The thriller Zero Dark Thirty has exposed a wide gap between film critics and their counterparts in politics. Nearly every American film critic has lauded and rewarded it, including the New York Film Critics Circle, which tapped it as the best film of the year, making it a front-runner for Oscar nods. In sharp contrast, a number of major political writers have reviled the film, including New Yorker writer Jane Mayer and Guardian columnist Glenn Greenwald, while Senators Dianne Feinstein, John McCain and Carl Levin wrote a letter of complaint to the film’s distributor, Sony Pictures, calling the movie “grossly inaccurate and misleading in its suggestion that torture resulted in information” that led to the raid that killed Osama bin Laden. The division between political writers, politicians and critics only got more pronounced as the CIA’s acting director, Michael Morell, published an unusual disavowal of the film. When it comes to torture, Morell wrote, “the film takes significant artistic license, while portraying itself as being historically accurate.”
All these skirmishes make me wish we could weave these two forms of commentary — film criticism and political thought — together again more strongly. In the postwar decades, the best reviewers of the day saw addressing the politics within the cultural works they reviewed as part of their jobs. Such writers included Dwight McDonaldMacdonald, Mary McCarthy, James Agee, Parker Tyler, Robin Wood and even Pauline Kael, whose critique of films on the right (the classic The Deer Hunter, of which she said, “It has no more moral intelligence than the Clint Eastwood action pictures, yet it’s an extraordinary piece of work …”) and on the left (Missing) didn’t cleanse them of their political agendas.
Writers like McCarthy, who was both a theater critic and a political writer, were more attuned to the ideological sources behind play and film, as they came up in the Depression and the war years, according to Hunter College Professor Richard Kaye, who is working on a project about McCarthy. After all, art was explicitly tied to politics within fascism as well as within communist states. Watching the power of ideology at work within fascism made writers more likely to combine politics with aesthetics. They understood the propagandistic potential of overwhelmingly dramatic popular entertainment.
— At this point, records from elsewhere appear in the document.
Module: platelet activation (I) (M32.0)
Species: Homo sapiens
Database: Blood transcription modules (Li and others, 2014)

Genes (23):
- CORO1A (coronin 1A)
- TLN1 (talin 1)
- PPP1CA (protein phosphatase 1 catalytic subunit alpha)
- PFN1 (profilin 1)
- NR1H2 (nuclear receptor subfamily 1 group H member 2)
- ZYX (zyxin)
- NUCB1 (nucleobindin 1)
- GNAI2 (G protein subunit alpha i2)
- FLNA (filamin A)
- NRBP1 (nuclear receptor binding protein 1)
- AKT1 (AKT serine/threonine kinase 1)
- TGFB1 (transforming growth factor beta 1)
- PPP2R1A (protein phosphatase 2 scaffold subunit Aalpha)
- HGS (hepatocyte growth factor-regulated tyrosine kinase substrate)
- POR (cytochrome p450 oxidoreductase)
- APEH (acylaminoacyl-peptide hydrolase)
- GNB2 (G protein subunit beta 2)
- ACTN4 (actinin alpha 4)
- CCDC22 (CCC complex scaffolding subunit CCDC22)
- UBE2M (ubiquitin conjugating enzyme E2 M)
- H1-10 (H1.10 linker histone)
- ABHD17A (abhydrolase domain containing 17A, depalmitoylase)
- ACAP1 (ArfGAP with coiled-coil, ankyrin repeat and PH domains 1)
# CHLORPROMAZINE

Organism: Homo sapiens
Source: Enrichr library DGIdb Drug Targets 2024
Set type: protein targets of a drug or compound
Resource: https://dgidb.org/

Genes (21):
ABCB1 ABCG2 BDNF CCK CYP1A2 CYP2D6 CYP2E1 CYP3A4 DRD2 DRD3 DRD4 EPM2A HSPA4 HTR2A HTR7 IDH1 MTHFR NR1I2 NTS THPO TP53
Organism: Mus musculus
Source: Mouse Genome Informatics, Mammalian Phenotype annotations of single-gene genotypes

Genes whose perturbation gives this phenotype (8):
- Oprm1 (opioid receptor, mu 1): Oprm1<tm1Kff>/Oprm1<tm1Kff> PMID:10835636
- Creb1 (cAMP responsive element binding protein 1): Creb1<tm1Gsc>/Creb1<tm1Gsc> PMID:8662559
- Crhr1 (corticotropin releasing hormone receptor 1): Crhr1<tm1Wrst>/Crhr1<tm1Wrst> PMID:9620773; Crhr1<tm1Wrst>/Crhr1<+> PMID:9620773
- Calca (calcitonin/calcitonin-related polypeptide, alpha): Calca<tm1Jpc>/Calca<tm1Jpc> PMID:11276224
- Gria1 (glutamate receptor, ionotropic, AMPA1 (alpha 1)): Gria1<tm1Rsp>/Gria1<tm1Rsp> PMID:11404432
- Prlhr (prolactin releasing hormone receptor): Prlhr<tm1Map>/Prlhr<tm1Map> PMID:16299503
- Gpr139 (G protein-coupled receptor 139): Gpr139<tm1.1(KOMP)Vlcg>/Gpr139<tm1.1(KOMP)Vlcg> PMID:31416932
- Rgs4 (regulator of G-protein signaling 4): Rgs4<tm1.1Jbr>/Rgs4<tm1.1Jbr> PMID:15870291

Phenotype: decreased behavioral withdrawal response
decrease in the intensity or duration of behaviors displayed after discontinuation of an addictive substance
Identifier: MP:0009776
Synonyms: decreased behavioural withdrawal response
Parent terms: is a abnormal behavioral withdrawal response
Compound: GNF-PF-2755
Species: Homo sapiens
Database: DGIdb

Targets (6):
- BAZ2B (bromodomain adjacent to zinc finger domain 2B): DTC
- EHMT2 (euchromatic histone lysine methyltransferase 2): DTC
- GLS (glutaminase): DTC
- KDM4A (lysine demethylase 4A): DTC
- KDM4E (lysine demethylase 4E): DTC
- MAPT (microtubule associated protein tau): DTC
Meier-Gorlin syndrome 5
Rattus norvegicus, Alliance of Genome Resources disease annotations

A Meier-Gorlin syndrome that has material basis in homozygous or compound heterozygous mutation in the CDC6 gene on chromosome 17q21.

Identifier: DOID:0080516
Synonyms: MGORS5
Parent terms: is a autosomal recessive disease; is a Meier-Gorlin syndrome
Evidence codes: IEA electronic annotation

Associated genes (1):
- Cdc6 (cell division cycle 6): implicated via orthology, IEA based on CDC6 (Hsa)
MYO1E
Homo sapiens, miEAA, miRTarBase mature

microRNAs (4):
hsa-miR-155-5p, hsa-miR-30b-5p, hsa-miR-93-5p, hsa-let-7b-5p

Today, in part because because popular art has largely been decoupled from politics, film critics tend to be narrower in their expertise. They are also operating in an America where “partisan” and “political” have been made to equal each other in a toxic way. Thus, critics and many political thinkers can’t necessarily agree on a critical focus. Zero Dark Thirty’s portraits of CIA officers torturing detainees in the film — ultimately (if in a roundabout fashion) leading to the officers finding and killing bin Laden — enraged pundits like the Guardian’s Greenwald. He slammed film critics for praising the film while ignoring what he believed to be its troubling political message. Why were critics celebrating pacing, mise en scene and script but not addressing the political fundamentals of a film that appeared to endorse torture as a productive tool? In return, Time’s lively popular culture critic James Poniewozik hit back, writing that Greenwald’s perspective was “a simplistic way of looking at art, but it’s not surprising, because Greenwald is a political writer (or at least an ideological public-affairs writer), and this is the political way of looking at art.” He continued: “Film history is full of movies that are false, amoral, brutal, sadistic, yet are triumphs of vision and storytelling.”
Poniewozik is not wrong, of course. There have been films, from Birth of a Nation to Triumph of the Will, that are aesthetically compelling but politically and ethically odious; some would add the recent films of Quentin Tarantino to this list. And political writers rarely believe art takes precedence over current events or history.